Assessment of early diastolic strain‐velocity temporal relationships using spatial modulation of magnetization with polarity alternating velocity encoding (SPAMM‐PAV)

A novel MR imaging technique, spatial modulation of magnetization with polarity alternating velocity encoding (SPAMM‐PAV), is presented to simultaneously examine the left ventricular early diastolic temporal relationships between myocardial deformation and intra‐cavity hemodynamics with a high temporal resolution of 14 ms. This approach is initially evaluated in a dynamic flow and tissue mimicking phantom. A comparison of regional longitudinal strains and intra‐cavity pressure differences (integration of computed in‐plane pressure gradients within a selected region) in relation to mitral valve inflow velocities is performed in eight normal volunteers. Our results demonstrate that apical regions have higher strain rates (0.145 ± 0.005 %/ms) during the acceleration period of rapid filling compared to mid‐ventricular (0.114 ± 0.007 %/ms) and basal regions (0.088 ± 0.009 %/ms), and apical strain curves plateau at peak mitral inflow velocity.
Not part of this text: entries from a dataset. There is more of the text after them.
KCNK10 (Homo sapiens): relations recorded in HumanCyc
These relations were computed from reaction records, so a cited paper may support only one of the underlying steps.

KCNK10 catalyses a step that follows the step catalysed by ATP1A1 [PMID 2430951, 2477373, 2559024, 2838329, 8798450, 8918259 and 64 more]; ATP1A2 [PMID 2430951, 2477373, 2559024, 2838329, 8798450, 8918259 and 64 more]; ATP1A3 [PMID 2430951, 2477373, 2559024, 2838329, 8798450, 8918259 and 64 more]; ATP1A4 [PMID 2430951, 2477373, 2559024, 2838329, 8798450, 8918259 and 64 more]; ATP1B1 [PMID 2430951, 2477373, 2559024, 2838329, 8798450, 8918259 and 64 more]; ATP1B2 [PMID 2430951, 2477373, 2559024, 2838329, 8798450, 8918259 and 64 more]; ATP1B3 [PMID 2430951, 2477373, 2559024, 2838329, 8798450, 8918259 and 64 more]; FXYD2 [PMID 2430951, 2477373, 2559024, 2838329, 8798450, 8918259 and 64 more]; NKAIN1; NKAIN2; NKAIN3; NKAIN4.
KCNK10 catalyses a step that precedes the step catalysed by ATP1A1 [PMID 2430951, 2477373, 2559024, 2838329, 8798450, 8918259 and 64 more]; ATP1A2 [PMID 2430951, 2477373, 2559024, 2838329, 8798450, 8918259 and 64 more]; ATP1A3 [PMID 2430951, 2477373, 2559024, 2838329, 8798450, 8918259 and 64 more]; ATP1A4 [PMID 2430951, 2477373, 2559024, 2838329, 8798450, 8918259 and 64 more]; ATP1B1 [PMID 2430951, 2477373, 2559024, 2838329, 8798450, 8918259 and 64 more]; ATP1B2 [PMID 2430951, 2477373, 2559024, 2838329, 8798450, 8918259 and 64 more]; ATP1B3 [PMID 2430951, 2477373, 2559024, 2838329, 8798450, 8918259 and 64 more]; FXYD2 [PMID 2430951, 2477373, 2559024, 2838329, 8798450, 8918259 and 64 more]; NKAIN1; NKAIN2; NKAIN3; NKAIN4.
KCNK10 controls transport of the chemical potassium(1+) [PMID 9023774, 9230439, 9452476, 9831708, 10025409, 10219239 and 51 more].
Organism: Mus musculus

Receptors in cell-cell communication lists:
Cd248 (Endosialin): listed by ConnectomeDB2025, LIANA mouse consensus; inferred from the human pair; PMID 28671670
Cd93 (Complement component C1q receptor): listed by ConnectomeDB2025, LIANA mouse consensus; inferred from the human pair; PMID 28671670, 28912033
Clec14a (C-type lectin domain family 14 member A): listed by ConnectomeDB2025, LIANA mouse consensus; PMID 28671670

Ligand: Mmrn2
Protein name: Multimerin-2
1. Silver transport out via proton antiport
   Silver [cytosol] + H+ [extracellular space] → Silver [extracellular space] + H+ [cytosol]
   Genes: cusC [ECED1_0564] and cusF [ECED1_0565] and cusB [ECED1_0566] and cusA [ECED1_0567]

2. Aerobactin reductase
   2 Aerobactin + FADH2 → 2 Aerobactin minus Fe3 + FAD + 2 Fe2+ + 2 H+  (cytosol)

3. Aerobactin secretion (to periplasm)
   Aerobactin minus Fe3 [cytosol] + H+ [periplasm] → Aerobactin minus Fe3 [periplasm] + H+ [cytosol]

4. Iron (Fe+2) transport out via proton antiport (periplasm)
   Fe2+ [cytosol] + H+ [periplasm] → Fe2+ [periplasm] + H+ [cytosol]
   Genes: fieF [ECED1_4617]

5. Iron (II) transport via ABC system (periplasm)
   ATP [cytosol] + Fe2+ [periplasm] + H2O [cytosol] → ADP [cytosol] + Fe2+ [cytosol] + H+ [cytosol] + Phosphate [cytosol]
   Genes: feoB [ECED1_4069]

6. Iron (II) transport in via proton symport (periplasm)
   Fe2+ [periplasm] + H+ [periplasm] → Fe2+ [cytosol] + H+ [cytosol]
   Genes: mntH [ECED1_2838]

7. Iron (+2) transport in via permease (no H+)
   Fe2+ [periplasm] → Fe2+ [cytosol]
   Genes: ygiE [ECED1_3708]

8. Ferroxidase, EC 1.16.3.1
   4 Fe2+ + 4 H+ + O2 → 4 Iron (Fe3+) + 2 H2O  (periplasm)
   Genes: cueO [ECED1_0127]

9. Iron (III) transport via ABC system (periplasm to cytoplasm), EC 3.6.3.30
   ATP [cytosol] + Iron (Fe3+) [periplasm] + H2O [cytosol] → ADP [cytosol] + Iron (Fe3+) [cytosol] + H+ [cytosol] + Phosphate [cytosol]

10. Aerobactin reductase
   2 Aerobactin + Reduced FMN → 2 Aerobactin minus Fe3 + 2 Fe2+ + FMN + 2 H+  (cytosol)

11. Aerobactin reductase
   2 Aerobactin + Reduced riboflavin → 2 Aerobactin minus Fe3 + 2 Fe2+ + 2 H+ + Riboflavin  (cytosol)

12. Aerobactin Fe-loading reaction (spontaneous)
   Aerobactin minus Fe3 + Iron (Fe3+) → Aerobactin  (extracellular space)
   Genes: spontaneous

13. Calcium (Ca+2) transport out via proton antiport (periplasm)
   Calcium [cytosol] + H+ [periplasm] → Calcium [periplasm] + H+ [cytosol]
   Genes: chaA [ECED1_1365]

14. Calcium / sodium antiporter (1:1)
   Calcium [cytosol] + Sodium [periplasm] ⇌ Calcium [periplasm] + Sodium [cytosol]
   Genes: yrbG [ECED1_3854]

15. Chloride transport out via proton antiport (2:1) (periplasm)
   2 Chloride [periplasm] + H+ [cytosol] → 2 Chloride [cytosol] + H+ [periplasm]
   Genes: clcA [ECED1_0161] or clcB [ECED1_1761]

16. Coprogen(Fe(III)) reductase
   2 Coprogen + FADH2 → 2 Coprogen unloaded (no Fe(III)) + FAD + 2 Fe2+ + 2 H+  (cytosol)

17. Coprogen unloaded secretion
   Coprogen unloaded (no Fe(III)) [cytosol] + H+ [periplasm] → Coprogen unloaded (no Fe(III)) [periplasm] + H+ [cytosol]

18. Coprogen unloaded secretion (extracellular)
   Coprogen unloaded (no Fe(III)) [periplasm] + H+ [periplasm] → Coprogen unloaded (no Fe(III)) [extracellular space] + H+ [cytosol]

19. Coprogen Fe-loading reaction (spontaneaous)
   Coprogen unloaded (no Fe(III)) + Iron (Fe3+) → Coprogen  (extracellular space)
   Genes: spontaneous

20. Coprogen(Fe(III)) reductase
   2 Coprogen + Reduced FMN → 2 Coprogen unloaded (no Fe(III)) + 2 Fe2+ + FMN + 2 H+  (cytosol)

21. Coprogen(Fe(III)) reductase
   2 Coprogen + Reduced riboflavin → 2 Coprogen unloaded (no Fe(III)) + 2 Fe2+ + 2 H+ + Riboflavin  (cytosol)

22. Copper (Cu +1) ABC transporter (periplasm), EC 3.6.3.54
   ATP [cytosol] + Cu+ [cytosol] + H2O [cytosol] → ADP [cytosol] + Cu+ [periplasm] + H+ [cytosol] + Phosphate [cytosol]
   Genes: copA [ECED1_0510]

23. Cuprous Oxidase (Cu+1), EC 1.16.3
   4 Cu+ + 4 H+ + O2 → 4 Copper + 2 H2O  (periplasm)
   Genes: cueO [ECED1_0127]

24. Copper transport in via permease (no H+)
   Copper [periplasm] → Copper [cytosol]
   Genes: ygiE [ECED1_3708]

25. Copper (Cu+2) ABC transporter (periplasm), EC 3.6.3.4
   ATP [cytosol] + Copper [cytosol] + H2O [cytosol] → ADP [cytosol] + Copper [periplasm] + H+ [cytosol] + Phosphate [cytosol]
   Genes: zntA [ECED1_4142]

26. Cyanide sulfurtransferase (periplasmic), EC 2.8.1.1
   Hydrogen cyanide + Thiosulfate → H+ + Sulfite + Thiocyanate  (periplasm)
   Genes: pspE [ECED1_1516]

27. FMNH2-dependent monooxygenase, EC 1.14.14.5
   Reduced FMN + Isethionic acid + O2 → FMN + Glycolaldehyde + H2O + H+ + Sulfite  (cytosol)
   Genes: ssuD [ECED1_0965]
HDAC9 (Homo sapiens): relations recorded in NCI Pathway Interaction Database
Pathway Commons derived these pairs by rule from the database's reactions. Any PMIDs belong to those reactions, and may not test the pair.

HDAC9 changes the state of H2AC20; H2BC21; H3C13; H3C14; H3C15; H4C1; H4C11; H4C12; H4C13; H4C14; H4C15; H4C16; H4C2; H4C3; H4C4; H4C5; H4C6; H4C8; H4C9.
Organism: Homo sapiens
Source: UniProt keyword, keyword

Members (111):
1. ABCA4, ABHD12, ADGRV1, AGBL5, AHR, ARHGEF18, ARL6, ARSG, BBS2, BEST1, CA4, CC2D2A, CDH23, CERKL, CFAP418, CIB2, CLCC1, CLRN1, CNGA1, CNGB1, CRB1, CRB2, CRX, CWC27, DHDDS, DHX38, ESPN, EXOSC2, EYS, FAM161A, FLVCR1, FSCN2, GUCA1B, HARS1, HGSNAT, HK1, HKDC1, IDH3A, IDH3B, IFT140, IFT172, IFT43, IMPDH1, IMPG1, IMPG2, KIAA1549, KIF3B, KIZ, KLHL7, MAK
2. MERTK, MFRP, MT-ATP6, MYO7A, NEK2, NR2E3, NRL, OFD1, PCARE, PCDH15, PDE6A, PDE6B, PDE6G, PDZD7, PEX7, PHYH, PNPLA6, POMGNT1, PRCD, PROM1, PRPF3, PRPF31, PRPF4, PRPF6, PRPF8, PRPH2, PRPS1, RAX2, RBP3, RDH12, REEP6, RGR, RHO, ROM1, RP1, RP1L1, RP2, RP9, RPE65, RPGR, SAG, SAMD11, SCAPER, SEMA4A, SLC4A4, SLC7A14, SNRNP200, SPATA7, TMEM216, TMEM67
3. TOPORS, TRNT1, TTC8, TULP1, USH1C, USH1G, USH2A, VWA8, WHRN, ZNF408, ZNF513

Category: Retinitis pigmentosa
SSR4: innate immunity interactions
Curated in InnateDB. Organism: Homo sapiens.

ADRB2 interacts with SSR4 (physical association). coimmunoprecipitation, epithelial cell, embryonic kidney cell line, PMID 23798571; affinity chromatography technology, PMID 23798571
BMI1 interacts with SSR4 (physical association). coimmunoprecipitation, epithelial cell, prostate gland, PMID 24457600; affinity chromatography technology, PMID 24457600
SUZ12 interacts with SSR4 (physical association). anti bait coimmunoprecipitation, epithelial cell, prostate gland, PMID 24457600; affinity chromatography technology, PMID 24457600
Organism: Homo sapiens
Source: UbiBrowser, known E3 ligase substrates

Substrates (15):
- ATR (ATR checkpoint kinase): PMID 29805624
- CABIN1 (calcineurin binding protein 1): PMID 18235241
- DUSP1 (dual specificity phosphatase 1): PMID 19117950
- EIF3F (eukaryotic translation initiation factor 3 subunit F): PMID 22199232
- FOXO1 (forkhead box O1): PMID 22199232
- FOXO3 (forkhead box O3): PMID 18235241
- KCNMB1 (potassium calcium-activated channel subfamily M regulatory beta subunit 1): PMID 24658274
- KLF4 (KLF transcription factor 4): PMID 28068319
- MYBPC3 (myosin binding protein C3): PMID 19850579
- MYC (MYC proto-oncogene, bHLH transcription factor): PMID 25944903
- MYOD1 (myogenic differentiation 1): PMID 19319192
- MYOG (myogenin): PMID 22199232
- MYOT (myotilin): PMID 15100091
- PPP3CB (protein phosphatase 3 catalytic subunit beta): PMID 18235241
- TNNI3 (troponin I3, cardiac type): PMID 22199232

E3 family: F-box
E3 ubiquitin ligase: FBXO32 (F-box protein 32)
Pathway figure: Lipid mediators of the arachidonic acid signaling cascade
Paper: Molecular mechanisms of acute inflammation: systemic responses and kidney-specific pathophysiology. Forough Chelangarimiyandoab, et al. Function (Oxf). 2026 Feb 1;7(1). PMC12790851, F2

Caption: Lipid mediators of the arachidonic acid signaling cascade. The enzymes lipoxygenases, cyclooxygenases, and cytochrome P450 epoxygenases can metabolize diverse fatty acids and fatty acid-containing lipids, and their preferred substrate is arachidonic acid. These enzymes and their downstream pathways enable the synthesis of a wide spectrum of lipid mediators, several of which possess biological activity. Lipid mediators participate in both autocrine and paracrine signaling and are thereby involved in various cellular functions, homeostasis, and inflammation. cPLA2α, phospholipase A2α; DHETs, dihydroxyeicosatrienoic acids; DiHETEs, dihydroxyeicosatetraenoic acids; EET, epoxyeicosatrienoic acids; HETEs, hydroxyeicosatetraenoic acids; KETEs, oxo-eicosatetraenoic acids; PG, prostaglandin; TX, thromboxane
A compound

Properties
- Formula: C13H14N4O
- Exact mass: 242.1168
- Mol weight: 242.28

Name of this compound: Diphenylcarbazide
KEGG compound C11232

Cross-references
- CAS: 140-22-7
- PubChem: 13411
- NIKKAJI: J5.651K
MNXR171927: reaction in the MetaNetX namespace

Reaction: acetyl-CoA (MNXM1104266) + 3 malonyl-CoA (MNXM1106093) + 3 H(+) (MNXM1) = 3 CO2 (MNXM13) + 2-acetylphloroglucinol (MNXM34163) + 4 CoA (MNXM727276)
Mass and charge balanced.
Compounds:
- acetyl-CoA (MNXM1104266; chebi:57288), C23H34N7O17P3S, charge -4, SMILES CC(=O)SCCNC(=O)CCNC(=O)[C@H](O)C(C)(C)COP(=O)([O-])OP(=O)([O-])OC[C@H]1O[C@@H](N2C=NC3=C2N=CN=C3N)[C@H](O)[C@@H]1OP(=O)([O-])[O-]
- malonyl-CoA (MNXM1106093; chebi:57384), C24H33N7O19P3S, charge -5, SMILES CC(C)(COP(=O)([O-])OP(=O)([O-])OC[C@H]1O[C@@H](N2C=NC3=C2N=CN=C3N)[C@H](O)[C@@H]1OP(=O)([O-])[O-])[C@@H](O)C(=O)NCCC(=O)NCCSC(=O)CC(=O)[O-]
- H(+) (MNXM1; mnx:PROTON), H, charge 1, SMILES [H+]
- CO2 (MNXM13; chebi:16526), CO2, charge 0, SMILES O=C=O
- 2-acetylphloroglucinol (MNXM34163; chebi:64344), C8H8O4, charge 0, SMILES CC(=O)C1=C(O)C=C(O)C=C1O
- CoA (MNXM727276; chebi:57287), C21H32N7O16P3S, charge -4, SMILES CC(C)(COP(=O)([O-])OP(=O)([O-])OC[C@H]1O[C@@H](N2C=NC3=C2N=CN=C3N)[C@H](O)[C@@H]1OP(=O)([O-])[O-])[C@@H](O)C(=O)NCCC(=O)NCCS

The same reaction in each source database:
- Rhea 63076: 3 malonyl-CoA + acetyl-CoA + 3 H(+) = 2-acetylphloroglucinol + 3 CO2 + 4 CoA
An enzyme

Reaction:
D-galactose + NAD+ = D-galactono-1,4-lactone + NADH + H+

Reactions in KEGG:
D-Galactose + NADP+ <=> D-Galactono-1,4-lactone + NADPH + H+ (R01097)
D-Galactose + NADP+ <=> D-Galactono-1,5-lactone + NADPH + H+ (R01096)
D-Galactose + NAD+ <=> D-Galactono-1,5-lactone + NADH + H+ (R08544)
D-Galactose + NAD+ <=> D-Galactono-1,4-lactone + NADH + H+ (R01094)

Substrates:
D-galactose; NAD+

Products:
D-galactono-1,4-lactone; NADH; H+

Pathways:
Galactose metabolism (map00052)
Metabolic pathways (map01100)

This enzyme is D-galactose 1-dehydrogenase.
EC 1.1.1.48
Class: Oxidoreductases > Acting on the CH-OH group of donors > With NAD+ or NADP+ as acceptor
Systematic name: D-galactose:NAD+ 1-oxidoreductase
Also called: D-galactose dehydrogenase; beta-galactose dehydrogenase (ambiguous); NAD+-dependent D-galactose dehydrogenase

Comment:
This enzyme is part of the De Ley-Doudoroff pathway, which is used by some bacteria during growth on D-galactose.

Orthologs:
galactose dehydrogenase (galD, K22215)
D-galactose 1-dehydrogenase (gal, K00035)

History:
EC 1.1.1.48 created 1961, modified 2011

References:
DE LEY J and DOUDOROFF M. The metabolism of D-galactose in Pseudomonas saccharophila. J Biol Chem 227:745-57 (1957) PMID:13462997
HU AS and CLINE AL. THE REGULATION OF SOME SUGAR DEHYDROGENASES IN A PSEUDOMONAD. Biochim Biophys Acta 93:237-45 (1964) PMID:14251301
Emcn: innate immunity interactions
Curated in InnateDB. Organism: Mus musculus.

- SELL interacts with Emcn (physical association). coimmunoprecipitation, lymph node, PMID 15249540
Methane metabolism in an organism that the file does not name
Subsystem of OptFlux repository model iCyj826, a genome-scale metabolic model of an organism that the file does not name. It holds 3 reactions and 5 genes.
The model file names no subsystems; reactions are grouped by the subsystem or pathway that their identifiers have in BiGG, VMH, KEGG or MetaCyc.

- H2O + D-fructose-1,6-bisphosphate => H+ + Phosphate + D-fructose-6-phosphate in the cytosol. D-Fructose-1,6-bisphosphate 1-phosphohydrolase (EC 3.1.3.11), encoded by Cyan7822_4171 or Cyan7822_2919.
- D-fructose-1,6-bisphosphate <=> Glycerone-phosphate + Glyceraldehyde3-phosphate in the cytosol. D-Fructose-1,6-bisphosphate D-glyceraldehyde-3-phosphate-lyase (EC 4.1.2.13), encoded by Cyan7822_1659 or Cyan7822_1612.
- H2O + (2R)-Phosphosulfolactate => H+ + Phosphate + (2R)-3-Sulfolactate in the cytosol. (R)-2-phospho-3-sulfolactate phosphohydrolase (EC 3.1.3.71), encoded by Cyan7822_2146.

Genes: Cyan7822_4171, Cyan7822_2919, Cyan7822_1659, Cyan7822_1612, Cyan7822_2146
4-Amino-5-hydroxymethyl-2-methylpyrimidine diphosphate + 2-[(2R,5Z)-2-Carboxy-4-methylthiazol-5(2H)-ylidene]ethyl phosphate <=> Diphosphate + Thiamin monophosphate + CO2
KEGG reaction R11312

[Equation]
4-Amino-5-hydroxymethyl-2-methylpyrimidine diphosphate + 2-[(2R,5Z)-2-Carboxy-4-methylthiazol-5(2H)-ylidene]ethyl phosphate <=> Diphosphate + Thiamin monophosphate + CO2

[Compounds]
  CO2 (C00011, CO2)
  Diphosphate (C00013, H4P2O7)
  Thiamin monophosphate (C01081, C12H18N4O4PS)
  4-Amino-5-hydroxymethyl-2-methylpyrimidine diphosphate (C04752, C6H11N3O7P2)
  2-[(2R,5Z)-2-Carboxy-4-methylthiazol-5(2H)-ylidene]ethyl phosphate (C20246, C7H10NO6PS)

[Substrate-product pairs]
  Thiamin monophosphate / 4-Amino-5-hydroxymethyl-2-methylpyrimidine diphosphate (RC03397)
  Thiamin monophosphate / 2-[(2R,5Z)-2-Carboxy-4-methylthiazol-5(2H)-ylidene]ethyl phosphate (RC03412)

[Enzymes]
  thiamine phosphate synthase (EC 2.5.1.3)

[Cross-references]
  RHEA: 47847
Text mining of the figure suggests these Mus musculus genes: fa, ac, Dgat1, Tag

Caption: In the presence of sufficient amino acids, mTORC1 is recruited to the lysosome and activated through the actions of the Rag GTPases, the Ragulator complex, and the V-ATPase. Active mTORC1 inhibits the initiation of autophagy. In the absence of amino acids, mTORC1 is inactive and autophagy is upregulated. This pathway can be modulated by the Gator1 complex and AMPK signaling. Autophagic degradation of membranous organelles releases FAs that are selectively channeled into DGAT1-dependent LDs, which form clusters of LDs in close proximity to mitochondria. These new LDs are degraded by ATGL-mediated lipolysis, presumably supplying FAs to mitochondria for energy. These LDs also sequester FA in TAG, preventing acylcarnitine accumulation, which leads to mitochondrial dysfunction.
Paper: DGAT1-dependent lipid droplet biogenesis protects mitochondrial function during starvation-induced autophagy. Truc B. Nguyen, et al. Dev Cell. ;42(1):9-21.e5. PMC5553613, F7
Pathway figure: DGAT1-dependent lipid droplet biogenesis protects mitochondrial function during starvation-induced autophagy
Organism: Homo sapiens
Source: DIANA-TarBase

Experimentally supported targets (66):
- ABCA5 (ATP binding cassette subfamily A member 5)
- ANKIB1 (ankyrin repeat and IBR domain containing 1)
- ARF3 (ARF GTPase 3)
- ARPC3 (actin related protein 2/3 complex subunit 3)
- ARPP19 (cAMP regulated phosphoprotein 19)
- BAZ2B (bromodomain adjacent to zinc finger domain 2B)
- BEND7 (BEN domain containing 7)
- BMPR2 (bone morphogenetic protein receptor type 2)
- CALU (calumenin)
- CAND1 (cullin associated and neddylation dissociated 1)
- CEP44 (centrosomal protein 44)
- DDX21 (DExD-box helicase 21)
- DDX5 (DEAD-box helicase 5)
- ELOVL6 (ELOVL fatty acid elongase 6)
- FCHSD2 (FCH and double SH3 domains 2)
- GJA1 (gap junction protein alpha 1)
- GPR158 (G protein-coupled receptor 158)
- GPR3 (G protein-coupled receptor 3)
- GPSM1 (G protein signaling modulator 1)
- HIPK3 (homeodomain interacting protein kinase 3)
- INPP5F (inositol polyphosphate-5-phosphatase F)
- JMJD1C (jumonji domain containing 1C)
- KANSL1 (KAT8 regulatory NSL complex subunit 1)
- LGI2 (leucine rich repeat LGI family member 2)
- LIMA1 (LIM domain and actin binding 1)
- LPP (LIM domain containing preferred translocation partner in lipoma)
- MED13 (mediator complex subunit 13)
- MIMS2 (mitochondrial inner membrane structural 2)
- MMD (monocyte to macrophage differentiation associated)
- MPHOSPH8 (M-phase phosphoprotein 8)
- NDRG1 (N-myc downstream regulated 1)
- NEDD9 (neural precursor cell expressed, developmentally down-regulated 9)
- NEURL3 (neuralized E3 ubiquitin protein ligase 3)
- NEUROD1 (neuronal differentiation 1)
- PAM (peptidylglycine alpha-amidating monooxygenase)
- PAPOLA (poly(A) polymerase alpha)
- PFN2 (profilin 2)
- PIK3C2A (phosphatidylinositol-4-phosphate 3-kinase catalytic subunit type 2 alpha)
- PNP (purine nucleoside phosphorylase)
- PRPS2 (phosphoribosyl pyrophosphate synthetase 2)
- PTGS2 (prostaglandin-endoperoxide synthase 2)
- PTMA (prothymosin alpha)
- PXYLP1 (2-phosphoxylose phosphatase 1)
- RBMXL1 (RBMX like 1)
- SACS (sacsin molecular chaperone)
- SANBR (SANT and BTB domain regulator of CSR)
- SCD (stearoyl-CoA desaturase)
- SCG5 (secretogranin V)
- SMARCA5 (SNF2 related chromatin remodeling ATPase 5)
- SOX9 (SRY-box transcription factor 9)
- SPEN (spen family transcriptional repressor)
- SSH1 (slingshot protein phosphatase 1)
- SUN2 (Sad1 and UNC84 domain containing 2)
- TDRD7 (tudor domain containing 7)
- TLK1 (tousled like kinase 1)
- TMEM135 (transmembrane protein 135)
- TMX4 (thioredoxin related transmembrane protein 4)
- TNRC6A (trinucleotide repeat containing adaptor 6A)
- UBE4A (ubiquitination factor E4A)
- VIT (vitrin)
- WASL (WASP like actin nucleation promoting factor)
- WIPI2 (WD repeat domain, phosphoinositide interacting 2)
- XPO7 (exportin 7)
- ZFP36L1 (ZFP36 like 1 zinc finger CCCH-type)
- ZNF644 (zinc finger protein 644)
- ZZZ3 (zinc finger ZZ-type containing 3)

microRNA: hsa-miR-1-3p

This pattern is reversed during the deceleration period, when the strain‐rates in the basal regions are the highest (0.027 ± 0.003 %/ms) due to ongoing basal stretching. A positive base‐to‐apex gradient in peak pressure difference is observed during acceleration, followed by a negative base‐to‐apex gradient during deceleration. These studies shed insight into the regional volumetric and pressure difference changes in the left ventricle during early diastolic filling. Magn Reson Med, 2011. © 2011 Wiley‐Liss, Inc.